Lavish funeral parties are thrown by funeral providers, not by funeral homes. Occasionally, famous people get them – but they are few and far between. At most of these parties, the body isn’t even there. The three funeral homes in Phnom Penh don’t offer those services, though. Memorial planning is separate from funeral planning.

How do you advertise your services?
Advertising is a complete waste of money for us. People find us online. The majority of our clients are the next of kin (NOK) of the dead, and they’re normally overseas. When a dead foreigner is found, officials try to find their identification in order to notify the proper embassy. Then the embassy contacts the NOK, who is responsible for picking a service provider. We get our clients usually after people try another funeral service, are appalled by it and seek out someone else.

From where are you sourcing your materials?
We source our equipment and exhaustible products from the US, China, Thailand and Australia. Basic things like gauze, medical tape, wrap and cleaning chemicals we get from local medical suppliers.
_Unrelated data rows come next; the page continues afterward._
Organism: Lotus japonicus
Source: MapMan bin assignment (MapMan store resource 543)

Genes assigned to this bin (1):
- lotjagi1g1v0058000

MapMan bin: Lipid metabolism > fatty acid metabolism > endoplasmic reticulum-localized fatty acid elongase (FAE) system > fatty acid elongation complex > enoyl-CoA reductase (ECR)
Identifier: 5.1.6.1.5
Parent terms: is a Lipid metabolism > fatty acid metabolism > endoplasmic reticulum-localized fatty acid elongase (FAE) system > fatty acid elongation complex
maker-scaffold08547-snap-gene-0.11, maker-scaffold08580-snap-gene-0.12, maker-scaffold08602-snap-gene-0.11, maker-scaffold08650-snap-gene-0.13, maker-scaffold08683-augustus-gene-0.9, maker-scaffold08687-augustus-gene-0.3, maker-scaffold08701-snap-gene-0.7, maker-scaffold08727-snap-gene-0.13, maker-scaffold08732-snap-gene-0.9, maker-scaffold08734-augustus-gene-0.10, maker-scaffold08760-augustus-gene-0.10, maker-scaffold08760-augustus-gene-0.9, maker-scaffold08763-augustus-gene-0.11, maker-scaffold08779-snap-gene-0.12, maker-scaffold08811-augustus-gene-0.6, maker-scaffold08812-snap-gene-0.11, maker-scaffold08824-augustus-gene-0.9, maker-scaffold08828-snap-gene-0.8, maker-scaffold08841-augustus-gene-0.2, maker-scaffold08851-augustus-gene-0.9, maker-scaffold08851-snap-gene-0.12, maker-scaffold08869-snap-gene-0.13, maker-scaffold08873-snap-gene-0.14, maker-scaffold08886-augustus-gene-0.8, maker-scaffold08888-snap-gene-0.9,
maker-scaffold08905-snap-gene-0.8, maker-scaffold08924-snap-gene-0.10, maker-scaffold08931-snap-gene-0.10, maker-scaffold08948-snap-gene-0.8, maker-scaffold08960-augustus-gene-0.6, maker-scaffold08974-augustus-gene-0.9, maker-scaffold08990-snap-gene-0.9, maker-scaffold09036-snap-gene-0.10, maker-scaffold09055-augustus-gene-0.12, maker-scaffold09069-augustus-gene-0.9, maker-scaffold09076-augustus-gene-0.11, maker-scaffold09092-augustus-gene-0.2, maker-scaffold09096-snap-gene-0.15, maker-scaffold09121-snap-gene-0.15, maker-scaffold09123-snap-gene-0.18, maker-scaffold09226-augustus-gene-0.13, maker-scaffold09226-snap-gene-0.16, maker-scaffold09228-snap-gene-0.11, maker-scaffold09231-augustus-gene-0.11, maker-scaffold09253-snap-gene-0.13, maker-scaffold09261-snap-gene-0.19, maker-scaffold09280-snap-gene-0.9, maker-scaffold09299-snap-gene-0.12, maker-scaffold09312-augustus-gene-0.11, maker-scaffold09312-snap-gene-0.15,
maker-scaffold09319-snap-gene-0.12, maker-scaffold09364-augustus-gene-0.6, maker-scaffold09380-snap-gene-0.12, maker-scaffold09409-augustus-gene-0.6, maker-scaffold09412-snap-gene-0.15, maker-scaffold09415-augustus-gene-0.11, maker-scaffold09441-augustus-gene-0.6, maker-scaffold09450-snap-gene-0.12, maker-scaffold09479-snap-gene-0.15, maker-scaffold09526-snap-gene-0.8, maker-scaffold09542-snap-gene-0.5, maker-scaffold09553-snap-gene-0.8, maker-scaffold09571-snap-gene-0.8, maker-scaffold09606-snap-gene-0.16, maker-scaffold09625-snap-gene-0.10, maker-scaffold09633-augustus-gene-0.11, maker-scaffold09675-snap-gene-0.11, maker-scaffold09681-snap-gene-0.3, maker-scaffold09712-augustus-gene-0.11, maker-scaffold09727-augustus-gene-0.4, maker-scaffold09765-augustus-gene-0.9, maker-scaffold09780-augustus-gene-0.8, maker-scaffold09832-snap-gene-0.7, maker-scaffold09851-augustus-gene-0.12, maker-scaffold09852-snap-gene-0.10,
maker-scaffold09854-snap-gene-0.12, maker-scaffold09856-augustus-gene-0.7, maker-scaffold09862-snap-gene-0.8, maker-scaffold09869-augustus-gene-0.10, maker-scaffold09908-snap-gene-0.7, maker-scaffold09917-snap-gene-0.12, maker-scaffold09933-snap-gene-0.11, maker-scaffold09967-augustus-gene-0.8, maker-scaffold10004-snap-gene-0.13, maker-scaffold10014-snap-gene-0.12, maker-scaffold10034-augustus-gene-0.16, maker-scaffold10043-augustus-gene-0.8, maker-scaffold10043-augustus-gene-0.9, maker-scaffold10054-snap-gene-0.9, maker-scaffold10100-snap-gene-0.18, maker-scaffold10102-snap-gene-0.9, maker-scaffold10127-augustus-gene-0.10, maker-scaffold10139-augustus-gene-0.7, maker-scaffold10184-snap-gene-0.10, maker-scaffold10196-augustus-gene-0.14, maker-scaffold10230-augustus-gene-0.7, maker-scaffold10303-snap-gene-0.12, maker-scaffold10336-snap-gene-0.14, maker-scaffold10348-snap-gene-0.10, maker-scaffold10360-snap-gene-0.13,
maker-scaffold10362-augustus-gene-0.3, maker-scaffold10375-snap-gene-0.12, maker-scaffold10418-augustus-gene-0.4, maker-scaffold10426-snap-gene-0.8, maker-scaffold10456-augustus-gene-0.11, maker-scaffold10456-augustus-gene-0.12, maker-scaffold10513-augustus-gene-0.11, maker-scaffold10521-augustus-gene-0.8, maker-scaffold10619-snap-gene-0.13, maker-scaffold10634-augustus-gene-0.7, maker-scaffold10639-snap-gene-0.12, maker-scaffold10677-snap-gene-0.9, maker-scaffold10708-augustus-gene-0.13, maker-scaffold10774-augustus-gene-0.8, maker-scaffold10793-augustus-gene-0.8, maker-scaffold10798-snap-gene-0.0, maker-scaffold10801-snap-gene-0.8, maker-scaffold10805-snap-gene-0.10, maker-scaffold10810-snap-gene-0.10, maker-scaffold10821-augustus-gene-0.7, maker-scaffold10840-augustus-gene-0.8, maker-scaffold10911-augustus-gene-0.10, maker-scaffold10986-snap-gene-0.12, maker-scaffold10990-augustus-gene-0.7, maker-scaffold11113-snap-gene-0.7,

What are the main differences you’ve seen operating in Cambodia rather than in America, and what are your hopes for the future of the funeral service industry in the Kingdom?
I left America because of the ridiculous commercialisation of the funeral industry – selling grieving people $200 blankets with their loved one’s face on it. It was horrible.

Here, I have been absolutely horrified by the general lack of appreciation for the depth of the situation and the families involved. There is an added element to an overseas death – families at home have a high level of stress, and they deserve extra care. I don’t mind a cold system – but a cold system which has no functionality to it is just frustrating.
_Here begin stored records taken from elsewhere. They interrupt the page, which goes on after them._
Protein homeostasis > ubiquitin-proteasome system > ubiquitin-fold protein conjugation > ubiquitin conjugation (ubiquitylation) > ubiquitin-ligase E3 activities > U-Box E3 ligase activities > bifunctional co-chaperone and E3 ubiquitin ligase (CHIP)
Selaginella moellendorffii, MapMan bin assignment (PLAZA 5.0)

Identifier: 19.2.2.1.4.2.3
Parent terms: is a Protein homeostasis > ubiquitin-proteasome system > ubiquitin-fold protein conjugation > ubiquitin conjugation (ubiquitylation) > ubiquitin-ligase E3 activities > U-Box E3 ligase activities

Genes assigned to this bin (1):
- SMO367G1256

Cambodia would benefit greatly from an independent and centralised coroner system with established rates and procedures, rather than relying on for-profit medical and private businesses. A centralised facility which could be used as a city morgue would alleviate a lot of the confusion.

The funeral industry is traditionally a very shadowed industry. Many don’t want the families to know exactly what’s going on, because they might not like it. We are a business, and yes we have big fridges, and yes there are bodies in the fridges. Families know that, but they don’t want to hear about it and they don’t want to see it. Ignorance really is bliss when it comes to certain things.

This interview has been edited for length and clarity.